Double-strand break repair by interchromosomal recombination: suppression of chromosomal translocations

• Published in: Genes & development Vol. 12; no. 24; pp. 3831 - 3842
• Main Authors: Richardson, C, Moynahan, M E, Jasin, M
• Format: Journal Article
• Language: English
• Published: United States Cold Spring Harbor Laboratory Press 15.12.1998
• Subjects: Alleles; Animals; Blotting, Southern; Cell Line; Chromosomes - genetics; Crossing Over, Genetic; Deoxyribonucleases, Type II Site-Specific - metabolism; DNA Damage - physiology; DNA Repair - genetics; DNA Replication; Gene Conversion - genetics; Gene Duplication; Genes, Reporter; In Situ Hybridization, Fluorescence; Mice; Models, Genetic; Mutation; Protein-Serine-Threonine Kinases; Proto-Oncogene Proteins - genetics; Proto-Oncogene Proteins c-pim-1; Research Paper; Sequence Homology, Nucleic Acid; Transfection; Translocation, Genetic
• ISSN: 0890-9369; 1549-5477
• DOI: 10.1101/gad.12.24.3831

To directly determine whether recombinational repair of double-strand breaks (DSBs) can occur between heterologous chromosomes and lead to chromosomal rearrangements in mammalian cells, we employed an ES cell system to analyze recombination between repeats on heterologous chromosomes.
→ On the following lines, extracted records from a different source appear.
Paper: PMC7468483
Source: Rummagene, which extracts columns of genes from supplementary tables. Genes are given as human symbols even where the study used another organism, and not in the table's order.

Column: fcell-08-00818.nxml--Target
Caption: 2006; Stern et al., 2010. Here, we summarize the current knowledge on miRNAs dysregulation (**Table 1**)  Differential expression of miRNAs in ocular autoimmune disordersIL-10; TLR4IL-10FOXO3TAB2Ets-1OSM; CCL1TNF-α; NF-κB1NUMBZNRF3PTENPDCD4EGR-1BAFFIRAK-1
Genes (9): EGR1 FOXO3 IL10 NUMB PDCD4 PTEN TAB2 TNFSF13B ZNRF3
Paper: PMC10243915 (part 9 of 17)
Source: Rummagene, which extracts columns of genes from supplementary tables. Genes are given as human symbols even where the study used another organism, and not in the table's order.

Column: uxad037_suppl_supplementary_table_s1b-table_s3b.pdf-447-NRG2
Caption: response to symbionts, defense response to viruses, and transcription coregulator activity (Fig. 1C–F and **Supplementary Table S2**)  Click here for additional data file
Genes (26): PDZD7, KCND2, SACK1E, C11orf97, TAL1, ATP6V1G3, RAPSN, OMD, DCC, PCSK1N, ADH7, PEG10, USP49, APBA1, IRF4, ZMYM4, AOX1, SLC25A2, GFI1, WDR88, OPTC, SPINK1, LIM2, CACNA1C, KRTAP19-3, IRS1

Column: uxad037_suppl_supplementary_table_s1b-table_s3b.pdf-448-KCNA4
Caption: response to symbionts, defense response to viruses, and transcription coregulator activity (Fig. 1C–F and **Supplementary Table S2**)  Click here for additional data file
Genes (27): G6PC1, SPATA16, PRRG2, PLA2G3, CTSZ, CSHL1, RUBCN, SIRPD, PRKAR1A, OXGR1, ITPRID1, GDE1, ZNF483, SCAND3, MS4A12, EXOC3L1, APELA, NPHP3, SMAD2, GPSM2, VEZF1, RD3, KCND1, WDR64, ZNF578, CLCN2, RTL3

Column: uxad037_suppl_supplementary_table_s1b-table_s3b.pdf-449-FJX1
Caption: response to symbionts, defense response to viruses, and transcription coregulator activity (Fig. 1C–F and **Supplementary Table S2**)  Click here for additional data file
Genes (22): SLC25A10, ST3GAL4, C14orf132, TMEM100, RFTN1, HHLA2, USP51, SMIM5, DSCAML1, HNRNPA2B1, IL19, LRRC71, MZB1, FAM181A, AKAP3, RFPL1, CGAS, STAP2, CLPS, OSCAR, FGF8, SLC18A1

Column: uxad037_suppl_supplementary_table_s1b-table_s3b.pdf-450-LOC101928767
Caption: response to symbionts, defense response to viruses, and transcription coregulator activity (Fig. 1C–F and **Supplementary Table S2**)  Click here for additional data file
Genes (33): CRYBB3, IER2, EDARADD, GPSM1, FANCE, GKAP1, MCU, METTL22, WFDC10B, DPPA2, KCNK1, ISL1, FAM162B, DHRS11, PON3, RORB, MBTPS1, TRIM54, SERPINA6, CFAP161, CCT6A, AMFR, P2RY4, MR1, DAPK3, PPP1R12B, CFHR5, IQCF6, NOTCH3, SH2D5, SSX1, CNTN5, DRC10

Column: uxad037_suppl_supplementary_table_s1b-table_s3b.pdf-451-CCNF
Caption: response to symbionts, defense response to viruses, and transcription coregulator activity (Fig. 1C–F and **Supplementary Table S2**)  Click here for additional data file
Genes (33): ADH1A, MYOT, CEACAM4, HOXB9, VEGFC, ZNF440, DSG4, LRIG1, PCDHB3, CMKLR1, CDSN, CC2D2B, BTBD2, MRPL38, DUSP19, TYW5, CRNN, OCRL, KCNQ3, PLEKHG4, ZNF414, TTLL5, EIF5A, PDHA2, GSG1L, FRMPD3, PCBP4, NBEA, NEMP2, ERBB4, CDIN1, TMEM44, PAQR6

Column: uxad037_suppl_supplementary_table_s1b-table_s3b.pdf-452-TMEM40
Caption: response to symbionts, defense response to viruses, and transcription coregulator activity (Fig. 1C–F and **Supplementary Table S2**)  Click here for additional data file
Genes (24): B3GALT2, CCL17, SIRT7, GNGT1, NPFFR2, CCDC83, RGS12, PPP1R1A, CCNO, TRIM3, SACK1F, CXCL5, AKIRIN1, CACNG7, HSD17B3, GNG11, DCHS2, TRIB1, ST8SIA5, CCL7, ESD, NXN, RADIL, SLC44A4

Column: uxad037_suppl_supplementary_table_s1b-table_s3b.pdf-453-KLHL1
Caption: response to symbionts, defense response to viruses, and transcription coregulator activity (Fig. 1C–F and **Supplementary Table S2**)  Click here for additional data file
Genes (26): IGLON5, POLD4, TMEM178A, ZNF678, TRIP12, NHLH2, SYT2, ALG8, LMO1, GATA6, KIF5B, ZBED11, LUM, TEX55, CNNM2, KHDC1, GPC4, PRSS50, EI24, TMEM129, ATOH7, KIF24, FCGR2C, VEPH1, UGT3A1, OTP

Column: uxad037_suppl_supplementary_table_s1b-table_s3b.pdf-454-SHANK1
Caption: response to symbionts, defense response to viruses, and transcription coregulator activity (Fig. 1C–F and **Supplementary Table S2**)  Click here for additional data file
Genes (28): RAB9B, ADCK5, INTU, CADM4, TM4SF4, PHKA1, POTEM, RAB7A, SRR, PDXK, CDC45, TCF7L1, VASN, UBQLN2, GM2A, LGALS4, ING5, SLC6A9, MAOA, BPIFA1, TMPRSS12, ZNF436, FGFR4, MYH10, SIAH3, PRDM16, GTF2IRD2B, CARD18

Column: uxad037_suppl_supplementary_table_s1b-table_s3b.pdf-455-BEST3
Caption: response to symbionts, defense response to viruses, and transcription coregulator activity (Fig. 1C–F and **Supplementary Table S2**)  Click here for additional data file
Genes (32): TSPO2, ZNF688, ABCA8, SLC16A9, VANGL1, TEX19, MSRB1, GRTP1, TAS2R39, IFNA2, SLC10A4, CYP3A5, OR3A3, ZNF565, ACAA1, NR0B1, UGT2B4, SHISA6, TMC4, MTSS2, NRDE2, PRSS16, LCTL, IL18BP, TMEM132B, KBTBD7, TSPYL1, CEP72, SLC25A19, ZNF365, SYCE3, AHSA1

Column: uxad037_suppl_supplementary_table_s1b-table_s3b.pdf-456-PRO2214
Caption: response to symbionts, defense response to viruses, and transcription coregulator activity (Fig. 1C–F and **Supplementary Table S2**)  Click here for additional data file
Genes (32): PURA, METRN, TIMM17B, HRH1, KIR2DS5, DAND5, SYNC, HS3ST3A1, LTB, KCTD12, EIF3A, TFDP1, TANC1, IGK, RILPL2, UXT, SAMD3, OR2F1, ZNF70, PGAM5, SH3BP5L, TRPM4, ATP5MC1, PCDHGB5, SPATA25, SLC37A1, SHD, SHE, NME4, VIPAS39, S1PR3, TNFRSF11A

Column: uxad037_suppl_supplementary_table_s1b-table_s3b.pdf-457-MED17
Caption: response to symbionts, defense response to viruses, and transcription coregulator activity (Fig. 1C–F and **Supplementary Table S2**)  Click here for additional data file
Genes (32): ADRA1A, CPSF2, CFD, C10orf53, SUSD3, VAPA, OTUB2, PTPRA, OSBPL3, CAST, MAMDC2, OTUD1, BTNL2, FFAR4, COL8A1, FNDC1, FAM220A, MYO3B, FGD2, ALG1, TMEM171, AURKC, DLST, RNF13, MVB12A, RHOXF1, CIMAP3, CNTF, BTG4, CTSE, ZW10, FIGLA

Column: uxad037_suppl_supplementary_table_s1b-table_s3b.pdf-458-CFAP46
Caption: response to symbionts, defense response to viruses, and transcription coregulator activity (Fig. 1C–F and **Supplementary Table S2**)  Click here for additional data file
Genes (29): SSTR5, ESRRG, CRTAM, LGMN, RXYLT1, PRICKLE3, GAL3ST3, SPATA31C2, BEAN1, PRKN, CHGB, CBX1, UCKL1, SLC4A5, TGM2, KRTAP3-2, CXorf58, COXFA4L2, EIF6, MAS1L, PALM2AKAP2, TMEM221, TSPYL4, AFF3, P4HA3, B3GALT5, YPEL1, MPV17, OR5L2

Column: uxad037_suppl_supplementary_table_s1b-table_s3b.pdf-459-CXorf67
Caption: response to symbionts, defense response to viruses, and transcription coregulator activity (Fig. 1C–F and **Supplementary Table S2**)  Click here for additional data file
Genes (30): ERVFRD-1, RPH3AL, GABARAPL1, SIK1, RUNDC3A, ZFP57, C5orf63, MEIS2, CYB5R2, NLRP3, ZNF626, MDN1, SHPK, ALPK2, SYCE2, FOXR1, TXN2, H2BC14, FARS2, PALD1, PCSK9, GDF10, HOATZ, CFAP263, IL12RB1, BCL7A, LDHC, CD177, CENPT, UGT8

Column: uxad037_suppl_supplementary_table_s1b-table_s3b.pdf-460-KIAA0226L
Caption: response to symbionts, defense response to viruses, and transcription coregulator activity (Fig. 1C–F and **Supplementary Table S2**)  Click here for additional data file
Genes (33): IL7R, AWAT1, RAB11FIP5, PDSS1, RHD, HSPA4, TUSC2, BRCA1, TNFAIP1, CDH17, SPMAP2, ABT1, TM4SF20, RAP1GDS1, ARHGAP11A, HEPH, CD207, THAP8, PNISR, DTHD1, CYP2U1, SHBG, CCDC141, GPR141, LRRK1, POU5F2, MGST1, HOXA5, TIAM2, ELOVL4, EMP3, NPTN, TTC17

Column: uxad037_suppl_supplementary_table_s1b-table_s3b.pdf-461-NPHP4
Caption: response to symbionts, defense response to viruses, and transcription coregulator activity (Fig. 1C–F and **Supplementary Table S2**)  Click here for additional data file
Genes (29): SPATS1, ANK2, CCDC80, ADCY2, SPATA31F1, RBM47, HTR3C, RPS6, CDH19, PRMT8, MAN2A1, CDK18, TMEM235, L3MBTL4, UBE2C, UTP3, CALU, SYN2, PRAMEF10, ANKEF1, LCN8, OR51B6, C20orf173, SCN8A, SYCP3, PCDHGA10, PRSS12, NDNF, MATN1
Paper: PMC12368035
Source: Rummagene, which extracts columns of genes from supplementary tables. Genes are given as human symbols even where the study used another organism, and not in the table's order.

Column: 41467_2025_62735_MOESM4_ESM.xlsx-Figure_2b-Unnamed_0
Genes (8): ATP2A3, ATP2B2, ATP2A2, SLC8A2, ATP2B4, ATP2B3, SLC8A1, ATP2B1
Gene lists read by software from the paper's tables and supplementary files (Rummagene). Names were converted to human gene symbols, whatever the organism studied; row order is not kept.

Genes (14): YBX1, IGF2BP3, PRRC2A, RBM15B, DNMT3A, YTHDC1, IGF2BP2, WTAP, IGF2BP1, TRMT6, METTL3, NSUN5, ALKBH5, DNMT1
Column: jhc-10-2383.nxml--Symbols
Caption: genes identified from single-cell RNA sequencing (scRNA-seq) with different cell types is shown in **Table 1**  The Dysregulated m6A/m5C/m1A Genes Identified from the scRNA-Seq in Different Cell Types in the HCC vs the Adjacent Para-Cancerous Liver TissueALKBH5DNMT1DNMT3AIGF2BP2METTL3NSUN5PRRC2ARBM15BTRMT6WTAPYBX1YTHDC1IGF2BP1IGF2BP3

Paper: PMC10758181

We found that recombination is induced at least 1000-fold following the introduction of a DSB in one repeat. Most (98%) recombinants repaired the DSB by gene conversion in which a small amount of sequence information was transferred from the unbroken chromosome onto the broken chromosome. The remaining recombinants transferred a larger amount of information, but still no chromosomal aberrations were apparent. Thus, mammalian cells are capable of searching genome-wide for sequences that are suitable for DSB repair. The lack of crossover events that would have led to translocations supports a model in which recombination is coupled to replication.